Tanto é assim que o Superior Tribunal de Justiça já se pronunciou acerca da possibilidade da utilização das provas extraídas na etapa administrativa na prolação da sentença, in verbis:
[...] TESE DE CONDENAÇÃO BASEADA APENAS EM PROVAS PRODUZIDAS NA FASE INQUISITORIAL. NÃO OCORRÊNCIA. [...] 3. O art. 155 do Código de Processo Penal preconiza estar vedada a condenação do réu fundada exclusivamente em elementos de informação colhidos durante o inquérito e não submetidos ao crivo do contraditório e da ampla defesa, ressalvadas as provas cautelares e não repetíveis. Entretanto, segundo reiterada jurisprudência desta Corte, em atendimento ao princípio da livre persuasão motivada, tais provas, desde que corroboradas por elementos de convicção produzidos na fase judicial, podem ser valoradas na formação do juízo condenatório, como ocorreu no caso concreto. [...] (AgRg nos EDcl no REsp 1537863/SC, Rel.
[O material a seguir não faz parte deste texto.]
isopentenyl diphosphate biosynthetic process, mevalonate pathway
Canis lupus familiaris, Gene Ontology annotations

The chemical reactions and pathways resulting in the formation of isopentenyl diphosphate, via the intermediate mevalonate. This pathway converts acetate, in the form of acetyl-CoA, to isopentenyl diphosphate (IPP), the fundamental unit in isoprenoid biosynthesis, through a series of mevalonate intermediates.

Identifier: GO:0019287
Synonyms: Ac-MVA pathway; acetate-mevalonate pathway; isopentenyl diphosphate anabolism, mevalonate pathway; isopentenyl diphosphate biosynthetic process via mevalonate; isopentenyl diphosphate formation, mevalonate pathway; isopentenyl diphosphate synthesis, mevalonate pathway
Parent terms: is a acetyl-CoA metabolic process; is a isopentenyl diphosphate biosynthetic process
Aspect: biological process
Evidence codes: IBA biological aspect of ancestor; IEA electronic annotation

Genes annotated directly (4):
- MVK (mevalonate kinase): involved in, IBA; IEA
- HMGCS1 (3-hydroxy-3-methylglutaryl-CoA synthase 1): involved in, IEA
- PMVK (phosphomevalonate kinase): involved in, IBA; IEA
- MVD (mevalonate diphosphate decarboxylase): involved in, IEA; IBA
Set: MAPK15 IDG kinase ARCHS4 coexpression
Species: Homo sapiens
Database: Enrichr library ARCHS4 IDG Coexp
Set type: genes whose expression correlates most with the named gene across public RNA-seq samples
Resource: http://amp.pharm.mssm.edu/archs4

Genes (299):
ABCA13, ADGB, ADH7, AGBL2, AGR2, AGR3, AK7, AK8, AKAP14, ALDH3A1, ALDH3B1, ALOX15, AMY1C, ANKMY1, ANKRD65, ANKRD66, APOBEC4, AQP3, AQP5, ARHGAP39, ARMC3, ATP2C2, B4GALNT3, BAIAP2, BAIAP3,
BBOF1, BEST4, BICDL2, BPIFA1, BPIFB1, C11orf16, C11orf97, C1orf87, C22orf15, C6orf118, C7orf57, CABCOCO1, CACNG6, CAPN9, CAPS, CAPSL, CATSPERD, CCDC146, CCDC17, CCDC170, CCDC180, CCDC187, CCDC190, CCDC33, CCDC39,
CCDC40, CCDC60, CCDC89, CD164L2, CDHR3, CDHR4, CDS1, CELSR1, CES1, CETN2, CFAP100, CFAP126, CFAP141, CFAP144, CFAP157, CFAP184, CFAP206, CFAP221, CFAP263, CFAP276, CFAP300, CFAP43, CFAP44, CFAP45, CFAP46,
CFAP52, CFAP53, CFAP57, CFAP61, CFAP65, CFAP70, CFAP73, CFAP77, CFAP90, CFAP91, CFAP95, CFAP99, CHST9, CIB1, CIBAR2, CIMAP1B, CIMAP3, CIMIP1, CIMIP2B, CLIC6, CLMN, CLXN, CNGA4, CR392000.1, CRACDL,
CROCC, CROCC2, CXCL17, CYB561, CYP2B7P, CYP2F1, CYP4B1, DCDC2B, DENND6B, DHRS9, DLEC1, DNAAF1, DNAAF11, DNAAF19, DNAAF3, DNAAF8, DNAH1, DNAH10, DNAH11, DNAH12, DNAH2, DNAH3, DNAH5, DNAH6, DNAH7,
DNAH9, DNAI1, DNAI2, DNAI3, DNAI4, DNAI7, DNAJA4, DNAJB13, DNALI1, DRC1, DRC10, DRC11, DRC2, DRC3, DRC7, DRC9, DTHD1, DUOX1, DYDC2, DYNLRB2, DYNLT4, DZIP1L, ECRG4, ECT2L, EFHB,
EFHC1, ELF3, ENKUR, EPHX1, ERICH3, ERN2, FAM174A, FAM187A, FAM216B, FAM81B, FANK1, FHAD1, FOXJ1, FRMPD2, FRMPD2B, GAS2L2, GPR162, GSTA2, HOATZ, HS3ST6, HYDIN, IFT140, IFT172, IFT27, IL5RA,
IQCE, KATNIP, KIF19, LDLRAD1, LIAT1, LOC102723475, LRP11, LRRC10B, LRRC18, LRRC23, LRRC43, LRRC46, LRRC56, LRRC71, MAP3K19, MARCHF10, MORN5, MROH9, MS4A8, MSMB, MUC15, MUC20, MUC4, MUC5AC, NEK10,
NEK11, NHLRC4, NHSL3, NME5, NSUN7, NWD1, ODAD1, ODAD2, ODAD3, ODAD4, OMG, PACRG, PIERCE1, PLEKHG7, PLEKHS1, PLXNB1, PPP1R16A, PRDX5, PRR15, PRR29, PSCA, PTPRU, RAB36, RABL2A, RABL2B,
RIBC1, ROPN1L, RP1, RP11-467J12.4, RP11-569D9.5, RRAD, RSPH1, RSPH10B, RSPH10B2, RSPH4A, RSPH9, SACK1E, SAXO2, SAXO4, SCGB1A1, SCGB3A1, SCNN1A, SERPINB11, SERPINB3, SLC22A4, SLC25A29, SLC44A4, SLFN13, SLPI, SNTN,
SPA17, SPAG17, SPAG6, SPAG8, SPATA18, SPATS1, SPEF1, SPEF2, SPMIP6, SRD5A2, ST6GALNAC2, STOML3, TEKT1, TEKT2, TEKT4, TEX26, TFF3, TIPE1, TJP3, TMC4, TMEM125, TMEM190, TMEM231, TOGARAM2, TP73,
TPPP3, TRPV4, TSNAXIP1, TSPAN1, TSPAN19, TTC12, TTC21A, TTC29, TTLL10, TTLL9, TUBA4B, TUBB4B, UBXN10, VSTM2L, VWA3A, VWA3B, WDR38, WFDC2, WFDC6, WNT9A, ZBBX, ZDHHC1, ZMYND10, ZNF474
musculoskeletal movement, spinal reflex action
Rattus norvegicus, Gene Ontology annotations

Involuntary movement caused by the application of a stimulus to an organism and a subsequent movement. The signal processing of this movement takes place in the spinal cord.

Identifier: GO:0050883
Parent terms: is a musculoskeletal movement; is a reflex
Aspect: biological process
Evidence codes: ISO sequence orthology

Genes annotated directly (3):
- Ascl1 (achaete-scute family bHLH transcription factor 1): acts upstream of or within, ISO
- Cacna1a (calcium voltage-gated channel subunit alpha1 A): acts upstream of or within, ISO
- Drd3 (dopamine receptor D3): acts upstream of or within, ISO
# FOXK2 (forkhead box K2)

Organism: Homo sapiens
Source: ChEA3 tissue library, retina
Content: genes co-expressed with the factor in samples of this tissue

Co-expressed genes (300):
MYBBP1A, CLUH, DUS1L, GATAD2A, HCFC1, CEP131, ACLY, KHSRP, ZNF598, RPTOR, ADNP2, VARS1, CCNE1, UBE2O, GTF3C1, SBF1, GSPT1, FASN, CDC42BPB, RANBP1, CDR2L, BLTP2, CLTC, ELAC2, GRB2,
ARMC7, SIPA1L3, NBEAL2, FLII, CTDP1, LRRC59, LOC102724560, RTEL1, XPO6, SAMD1, TAF4B, DAZAP1, TCOF1, EFTUD2, ZC3H4, NMT1, TYK2, KPNB1, FBXW4P1, AUP1, HUWE1, ATXN2L, CDT1, NARS1, MAST3,
NME2, PFAS, LARP1, TUBG1, CD7, AXIN1, REXO1, RAB8A, EXOSC5, HIRA, WIZ, CBS, ANKRD11, POLG, P2RX5, MYO1C, PRPF31, PYCR1, COLGALT1, PKN1, NAT9, TRABD, RAC3, SMG5, TOP3A,
PLEKHM2, BRD4, PSMD12, TIMM22, SNAI3, ZC3H18, EPOP, FAHD1, NT5C3B, AHCY, FBXO46, C1QL4, MINK1, UPF1, ZBED4, SSBP4, SH3GL1P1, SP6, CSNK1D, SEC16A, EPG5, GARS1, NANP, STK4, DIDO1,
ZNF8-ERVK3-1, CRK, HROB, TOMM22, CNOT1, EPOR, LRRC45, CBARP, HASPIN, RNF126, SLC25A1P5, TCF3, ELK1, PCBP2P1, PSMD11, CCDC137, NEURL4, DIAPH1, PPP6R1, GNL3L, MVD, CCDC134, ATAD3A, MED26, DVL1,
PCNT, MAP3K10, ZNF335, FP325331.1, ACACA, USP9X, AP3D1, ITPR3, EEF2, NR2F6, SLC39A14, RP5-1073F15.1, STRN4, SIN3B, KPTN, TSR1, SLC35F2, EGLN2, RPL7AP65, CH507-9B2.5, KCTD17, RPS2, EIF4A1, MICAL3, MTA1,
CTU2, CSNK2A1, LGALS2, CIZ1, MCM5, AC255361.1, PSMD3, SENP3, FAM50A, STK11, TP53TG5, TICAM1, TBCD, TMPRSS9, EIF3B, DBNDD1, DHX34, YTHDF1, POLD1, CBX6, ABCA3, ELAVL1, NOTUM, SLC35G6, KPNA6,
KPNA2, EXOC7, NF2, MLX, GCN1, EIF4G1, JAG2, VCF1, ATXN7L3, PABPN1L, STAU1, TNFRSF10A, ADCK2, SMURF2P1, PSMC4, RPS6KA1, MAP2K7, BOP1, UBE2Z, MAFG, CANT1, KRT18P5, ACP4, RP11-552F3.12, ZNF324B,
POLR3H, RP11-45M22.4, PRR14L, LONP1, SETD1A, RP11-635N19.2, PDGFB, EIF5A, RFNG, CSK, MAPK12, KIF7, P4HB, TMEM190, TOMM40, TMEM54, CYB561, MCOLN1, ADM2, IGF2R, KMT2B, WDR4, DVL2, GTPBP3, CTC-507E2.2,
RP11-28B23.1, EIF4A3, SPATC1, TUFM, MEX3D, CARM1, FTSJ1, PPP1R9B, CLTCL1, AC012314.19, SACK1G, LETM1, IARS1, RGL3, CAPZB, TFE3, LLGL1, SBNO2, ARRDC2, GART, BOLA2B, BCORL1, NDEL1, ZNFX1, RGS19,
MORC2, E2F1, LZTR1, CSNK1G2, NUP210, PFN1, JOSD1, ZNF749, AC138744.2, CCNF, LA16C-60H5.7, MED14, PPEF2, MYO9B, EBP, MEIOB, DHX33, RPA1, MYBL2, CT476828.21, CT476828.5, INTS1, ANKRD40, SF3A1, CALR,
PPAN-P2RY11, POLRMT, SLC16A13, MTHFD1L, ZNF296, NUP62, CRELD2, EPRS1, RBFA, AKAP1, TCF15, PALB2, PHB1, KIFC2, RP1-47A17.1, RANGAP1, RPL26P35, CHAC1, FBXL19, FOXK1, TARS1, SLC4A11, PRKAG2, MAST2, LRP5L
# carbidopa

Organism: Homo sapiens
Source: DSigDB
Evidence: PubChem bioassay activity

Targets (6):
- TDP1 (tyrosyl-DNA phosphodiesterase 1): Potency 4.1095 uM; Potency 6.6838 uM; Potency 7.3078 uM; Potency 9.4411 uM
- EHMT2 (euchromatic histone lysine methyltransferase 2): Potency 3.1623 uM; Potency 10.0 uM
- HPGD (15-hydroxyprostaglandin dehydrogenase): Potency 22.3872 uM; Potency 28.1838 uM
- CFTR (CF transmembrane conductance regulator)
- SENP8 (SUMO peptidase family member, NEDD8 specific)
- MAPT (microtubule associated protein tau): Potency 14.1254 uM; Potency 15.8489 uM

Ministro RIBEIRO DANTAS, QUINTA TURMA, julgado em 27/08/2019, DJe 02/09/2019).
[...] CONDENAÇÃO BASEADA EXCLUSIVAMENTE EM PROVAS PRODUZIDAS NA FASE INQUISITORIAL. ÉDITO REPRESSIVO QUE EXPRESSAMENTE FAZ MENÇÃO AOS ELEMENTOS DE CONVICÇÃO COLHIDOS JUDICIALMENTE. INEXISTÊNCIA DE OFENSA AO DISPOSTO NO ARTIGO 155 DO CÓDIGO DE PROCESSO PENAL. NEGATIVA DE VIGÊNCIA AO ART. 156 DO CPP. INOCORRÊNCIA. EXISTÊNCIA DE PROVAS SUFICIENTES A AMPARAR A CONDENAÇÃO. 1. É entendimento consolidado nesta Corte Superior que a condenação pode ser fundamentada em elementos colhidos no inquérito, desde que submetidos ao crivo do contraditório. 2. No caso dos autos, não havendo o Togado sentenciante e a Corte Estadual se fundado apenas em elementos de convicção reunidos no inquérito para motivar a condenação, não há que se falar em utilização de prova não sujeita ao crivo do contraditório e, pois, em violação ao art. 155 do CPP. 3. Inexiste inversão do ônus da prova quando a acusação produz arcabouço probatório suficiente à formação da certeza necessária ao juízo condenatório. [...] 5. Agravo regimental improvido. (AgRg no AREsp 381.524/CE, Rel. Ministro JORGE MUSSI, QUINTA TURMA, julgado em 17/04/2018, DJe 25/04/2018).
[...] INEXISTÊNCIA DE CONDENAÇÃO LASTREADA EXCLUSIVAMENTE EM PROVA INQUISITORIAL. INCIDÊNCIA DA SÚMULA N. 284 DO STF. ABSOLVIÇÃO. [...] AGRAVO REGIMENTAL NÃO PROVIDO. 1. O art. 155 do CPP veda a condenação lastreada exclusivamente em elementos colhidos durante o inquérito policial. O agravante não expôs como o acórdão recorrido - fundado em provas produzidas sob o crivo do contraditório - teria contrariado o dispositivo legal em apreço, o que atrai a incidência da Súmula n. 284 do STF. [...] (AgRg no AREsp 809.958/SP, Rel. Ministro ROGERIO SCHIETTI CRUZ, SEXTA TURMA, julgado em 28/11/2017, DJe 04/12/2017).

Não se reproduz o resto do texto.